WHAT YOU HAVE TO DO:
The lines wanted are those in the data below that include "docking".

[Stored items from a collection]
○ ○ ○ ○

cilium movement
Mus musculus, Gene Ontology annotations

The directed, self-propelled movement of a cilium.

Identifier: GO:0003341
Synonyms: microtubule-based flagellum movement
Parent terms: is a microtubule-based movement
Child terms with annotated genes: epithelial cilium movement involved in extracellular fluid movement (57); cilium movement involved in cell motility (249)
Aspect: biological process
Evidence codes: IBA biological aspect of ancestor; IC inferred by curator; IEA electronic annotation; IGI genetic interaction; IMP mutant phenotype; ISO sequence orthology; ISS sequence or structural similarity; NAS non-traceable author statement

Genes annotated directly (59):
- Rsph4a (radial spoke head 4 homolog A (Chlamydomonas)): involved in, NAS PMID:36417862; IBA; IEA; ISO
- Dnah5 (dynein, axonemal, heavy chain 5): acts upstream of or within, IMP PMID:11912187; ISO
- Odad3 (outer dynein arm docking complex subunit 3): involved in, IMP PMID:25192045; IEA; ISS; IBA; 1 more
- Spag6l (sperm associated antigen 6-like): involved in, IBA
- Dnah7c (dynein, axonemal, heavy chain 7C): acts upstream of or within, ISO
- Ttc29 (tetratricopeptide repeat domain 29): involved in, IMP PMID:31735292; IMP PMID:31735294; IBA; ISO
- Dnah2 (dynein, axonemal, heavy chain 2): involved in, IMP PMID:30060180
- Spef1 (sperm flagellar 1): involved in, IMP PMID:30535028
- Ccdc39 (coiled-coil domain containing 39): acts upstream of or within, ISO | involved in, IEA
- Dnaaf5 (dynein, axonemal assembly factor 5): involved in, ISS; IEA; ISO
- Kif3a (kinesin family member 3A): acts upstream of or within, IMP (part of actin cytoskeleton organization; occurs in ependymal cell; occurs in apical part of cell; occurs in basal body patch) PMID:29891944
- Ropn1l (ropporin 1-like): acts upstream of or within, IMP (occurs in tracheal epithelial cell; occurs in trachea epithelium) PMID:22021175 | involved in, NAS PMID:36417862
- Dnah7a (dynein, axonemal, heavy chain 7A): acts upstream of or within, ISO
- Iqub (IQ motif and ubiquitin domain containing): involved in, NAS PMID:36417862
- Nme5 (NME/NM23 family member 5): involved in, NAS PMID:36417862; IBA
- Odad2 (outer dynein arm docking complex subunit 2): acts upstream of or within, IMP (occurs in tracheal epithelial cell; occurs in trachea epithelium) PMID:23849778; ISO | involved in, IEA
- Dnah6 (dynein, axonemal, heavy chain 6): acts upstream of or within, IC PMID:9373155
- Dnai4 (dynein axonemal intermediate chain 4): involved in, IMP PMID:30060180; IBA
- Cfap43 (cilia and flagella associated protein 43): involved in, IEA
- Odad1 (outer dynein arm docking complex subunit 1): acts upstream of or within, ISO | involved in, ISS; IBA
- Odad4 (outer dynein arm complex subunit 4): involved in, ISS; IEA
- Dnah7b (dynein, axonemal, heavy chain 7B): acts upstream of or within, ISO
- Cfap206 (cilia and flagella associated protein 206): involved in, NAS PMID:36417862; ISS
- Rsph14 (radial spoke head homolog 14 (Chlamydomonas)): involved in, NAS PMID:36417862
- Dnaaf6rt (dynein axonemal assembly factor 6, retrotransposed): involved in, ISS; ISO
- Dnah10 (dynein, axonemal, heavy chain 10): acts upstream of or within, IC PMID:9373155
- Pierce1 (piercer of microtubule wall 1): involved in, IMP PMID:34715025
- Rsph3a (radial spoke 3A homolog (Chlamydomonas)): involved in, NAS PMID:36417862
- Cfap70 (cilia and flagella associated protein 70): involved in, IMP PMID:30158508; IBA
- Ccdc88c (coiled-coil domain containing 88C): acts upstream of or within, IMP PMID:33929515
- Cfap65 (cilia and flagella associated protein 65): involved in, IMP PMID:39853433
- Cfap221 (cilia and flagella associated protein 221): involved in, IEA
- Ift88 (intraflagellar transport 88): acts upstream of or within, IMP (part of actin cytoskeleton organization; occurs in ependymal cell; occurs in apical part of cell; occurs in basal body patch) PMID:29891944
- Dnaaf11 (dynein axonemal assembly factor 11): acts upstream of or within, IMP (part of actin cytoskeleton organization; occurs in ependymal cell; occurs in apical part of cell; occurs in basal body patch) PMID:29891944 | involved in, IEA; ISO
- Pierce2 (piercer of microtubule wall 2): involved in, IMP PMID:34715025
- Dnah9 (dynein, axonemal, heavy chain 9): involved in, IEA; ISO
- Camsap3 (calmodulin regulated spectrin-associated protein family, member 3): involved in, IMP PMID:32482850
- Dnaaf4 (dynein axonemal assembly factor 4): involved in, IMP PMID:23872636; IEA; ISO
- Dnai1 (dynein axonemal intermediate chain 1): acts upstream of or within, ISO | involved in, IBA; IEA
- Hydin (HYDIN, axonemal central pair apparatus protein): acts upstream of or within, IMP (occurs in ependymal cell; occurs in brain ependyma) PMID:18250199; IMP (occurs in ciliated epithelial cell; occurs in trachea epithelium) PMID:18250199; IMP (part of actin cytoskeleton organization; occurs in ependymal cell; occurs in apical part of cell; occurs in basal body patch) PMID:29891944 | involved in, IBA
- Dnah11 (dynein, axonemal, heavy chain 11): acts upstream of or within, IMP (occurs in node) PMID:10556073
- Ccdc63 (coiled-coil domain containing 63): involved in, IBA
- Dydc1 (DPY30 domain containing 1): involved in, NAS PMID:36417862
- Rsph6a (radial spoke head 6 homolog A (Chlamydomonas)): involved in, NAS PMID:36417862; IBA
- Dnaaf6 (dynein axonemal assembly factor 6): involved in, ISO
- Celsr2 (cadherin, EGF LAG seven-pass G-type receptor 2): acts upstream of or within, IMP (occurs in ependymal cell) PMID:20473291
- Zmynd10 (zinc finger, MYND domain containing 10): acts upstream of or within, IMP (occurs in ependymal cell) PMID:29916806
- Dnajb13 (DnaJ heat shock protein family (Hsp40) member B13): involved in, NAS PMID:36417862
- Dync1h1 (dynein cytoplasmic 1 heavy chain 1): acts upstream of or within, IC PMID:16496424
- Rsph1 (radial spoke head 1 homolog (Chlamydomonas)): involved in, NAS PMID:36417862
- Dynll2 (dynein light chain LC8-type 2): involved in, NAS PMID:36417862
- Ccdc40 (coiled-coil domain containing 40): acts upstream of or within, ISO | involved in, IMP PMID:21131974
- Dnai2 (dynein axonemal intermediate chain 2): acts upstream of or within, ISO | involved in, IBA
- Dnali1 (dynein, axonemal, light intermediate polypeptide 1): acts upstream of or within, IC PMID:16496424
- Dnaaf1 (dynein, axonemal assembly factor 1): involved in, IEA; ISO
- Rsph3b (radial spoke 3B homolog (Chlamydomonas)): involved in, NAS PMID:36417862
- Cyb5d1 (cytochrome b5 domain containing 1): involved in, NAS PMID:36417862; IBA
- Dnaaf19 (dynein axonemal assembly factor 19): involved in, IEA; ISO
- Rsph9 (radial spoke head 9 homolog (Chlamydomonas)): involved in, IGI with UniProtKB:Q5TYW6 PMID:19200523; NAS PMID:36417862; IEA; ISO

Genes annotated directly: involved in, ISS (6):
- Cfap73 (cilia and flagella associated protein 73)
- Clxn (calaxin)
- Cfap91 (cilia and flagella associated protein 91)
- Cfap61 (cilia and flagella associated protein 61)
- Cfap53 (cilia and flagella associated protein 53)
- Cfap100 (cilia and flagella associated protein 100)

Complexes and other annotated entities (2):
- Radial spoke complex, ciliiar variant: involved in, NAS PMID:36417862
- Radial spoke complex, flagellar variant: involved in, NAS PMID:36417862

Further genes annotated to more specific terms (229):
Catsper4, Iqcg, Slc22a14, Ash1l, Dusp3, Dnah17, Smcp, Tekt4, Ribc1, Tbc1d21, Cfap45, Catsperg2, Tubb4b, Katnip, Cfap20, Tssk6, Ccdc57, Saxo4, Efcab9, Prm3, Catsperq, Dzip1, Catsper1, Ulk4, Zmynd12,
Stk36, Kif27, Efhb, Nek10, Vps13a, Ldhc, Pla2g3, Cep70, Ccdc146, Ly6k, Drc7, Ints13, Pltp, Cfap119, Cfap47, Adcy10, Cacna1e, Ttc12, Nme7, Taf7l, Cabcoco1, Tektip1, Pfn4, Dpcd, Tex101,
Garin2, Catsper2, Inpp5b, Dnah3, Garin5b, Bbof1, Cfap107, Tektl1, Fsip2, Ccdc38, Ing2, Chrna7, Neurl1a, Qrich2, Cfap276, Nherf1, Met, Ift81, Cfap77, Garin3, Drc4, Dnhd1, Nme8, Spmip8, Mfsd6l,
Ube2b, Adcy3, Armc2, Spag16, Catspere2, Cfap57, Dnah12, Spag17, Dnah14, Ttc21a, Slc9c1, Garin5a, Ofd1, Cep131, Spem3, Enkur, Septin4, Stard7, Catsperd, Cimip2c, Meig1, Iqcn, Rfx3, Cfap161, Spmip10,
Tekt3, Cfap144, Tekt2, Atp1a4, Tmf1, Tuba1a, Ccdc188, Daw1, Misfa, Jhy, Nsun7, Cfap46, Slirp, Cfap157, Insl6, Tnp1, Prss55, Armc12, Catsperz, Txndc2, Celf3, Sord, Efcab6, Spmip5, Tle6,
Slco6c1, Dnaja1, Cfap69, Fam170a, Lrrc46, Pacrg, Rabl2, Cfap54, Cfap251, Dusp21, Dync2h1, Rhox5, Invs, Cfap95, Lztfl1, AU040320, Atp2b4, Efhc1, Cep128, Dnah1, Tnp2, Tpgs1, Ccdc181, Akap4, Ropn1,
Tekt1, Cimip2a, Spmip11, Slc9b1, Pdcl2, Akap3, Klc3, Cfap58, Adam3, Gapdhs, Lrrc23, Vangl1, Ddx4, Spag8, Spata33, Slc22a16, Dnah8, Cimip2b, Mns1, Cfap126, Spem1, Tssk4, H1f6, Ccnyl1, Ccdc183,
Pgk2, Bbs4, Catspere1, Cep78, Cfap68, Ribc2, Spef2, Pldi, Mycbpap, Dnaaf2, Cwh43, Ccdc159, Nphp4, Spmip9, Cfap44, Cimap1a, Ttll1, Gk2, Catsperb, Efhc2, Catsper3, Ttll3, Spaca9, Ak7, Bbs2,
Spmip6, Tmem232, Ttll8, Capstert, Cfap141, Drc1, Slc9b2, Apob, Cabs1, Poc1b, Septin12, Yif1b, Armc3, Eno4, Vdac3, Hoatz, Tekt5, Cfap90, Aqp4, Gmnc, Cfap52, Ttll5, Dnaaf3, Cfap210, Dnai3,
Catsperh, Drc5, Cfap97d1, Wt1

○ ○ ○ ○

SOLUTION TO THE EXERCISE:
- Odad3 (outer dynein arm docking complex subunit 3): involved in, IMP PMID:25192045; IEA; ISS; IBA; 1 more
- Odad2 (outer dynein arm docking complex subunit 2): acts upstream of or within, IMP (occurs in tracheal epithelial cell; occurs in trachea epithelium) PMID:23849778; ISO | involved in, IEA
- Odad1 (outer dynein arm docking complex subunit 1): acts upstream of or within, ISO | involved in, ISS; IBA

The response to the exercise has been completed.